═══ DATASET ENTRIES

A glycan

Properties
* Mass: 414.4
* Composition: (LAra)3

This glycan is (LAra)3.
KEGG glycan G09200

Cross-references
* CCSD
* GlyTouCan: G67942FU
* JCGGDB: JCGG-STR014555
Reaction: H2O + N-Pentanoyl-L-homoserine lactone <-> N-Pentanoyl-L-homoserine (SABIO-RK)

Bacillus thuringiensis: quorum-quenching N-acyl-homoserine lactonase (EC 3.1.1.81), aiiA (A3FJ64). Source: Mechanism of the quorum-quenching lactonase (AiiA) from Bacillus thuringiensis. 2. Substrate modeling and active site mutations (PMID 18627130).
  H2O + N-Pentanoyl-L-homoserine lactone => N-Pentanoyl-L-homoserine; cofactor Co2+
  N-Pentanoyl-L-homoserine lactone + H2O => N-Pentanoyl-L-homoserine; cofactor Co2+
Main metabolic pathways for PHA synthesis
Haloarchaea as Cell Factories to Produce Bioplastics. Lorena Simó-Cabrera, et al. Mar Drugs. 2021 Mar;19(3):159. PMC8003077, F2

Main metabolic pathways for PHA synthesis. (A) synthesis from pyruvate; (B) synthesis through beta-oxidation of fatty acids; (C) synthesis through the pathway of fatty acid synthesis.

══════

§ **EXERCISE**
Please restate every record shown above, word for word.

§ **PROBLEM SOLUTION**
A glycan

Properties
* Mass: 414.4
* Composition: (LAra)3

This glycan is (LAra)3.
KEGG glycan G09200

Cross-references
* CCSD
* GlyTouCan: G67942FU
* JCGGDB: JCGG-STR014555
Reaction: H2O + N-Pentanoyl-L-homoserine lactone <-> N-Pentanoyl-L-homoserine (SABIO-RK)

Bacillus thuringiensis: quorum-quenching N-acyl-homoserine lactonase (EC 3.1.1.81), aiiA (A3FJ64). Source: Mechanism of the quorum-quenching lactonase (AiiA) from Bacillus thuringiensis. 2. Substrate modeling and active site mutations (PMID 18627130).
  H2O + N-Pentanoyl-L-homoserine lactone => N-Pentanoyl-L-homoserine; cofactor Co2+
  N-Pentanoyl-L-homoserine lactone + H2O => N-Pentanoyl-L-homoserine; cofactor Co2+
Main metabolic pathways for PHA synthesis
Haloarchaea as Cell Factories to Produce Bioplastics. Lorena Simó-Cabrera, et al. Mar Drugs. 2021 Mar;19(3):159. PMC8003077, F2

Main metabolic pathways for PHA synthesis. (A) synthesis from pyruvate; (B) synthesis through beta-oxidation of fatty acids; (C) synthesis through the pathway of fatty acid synthesis.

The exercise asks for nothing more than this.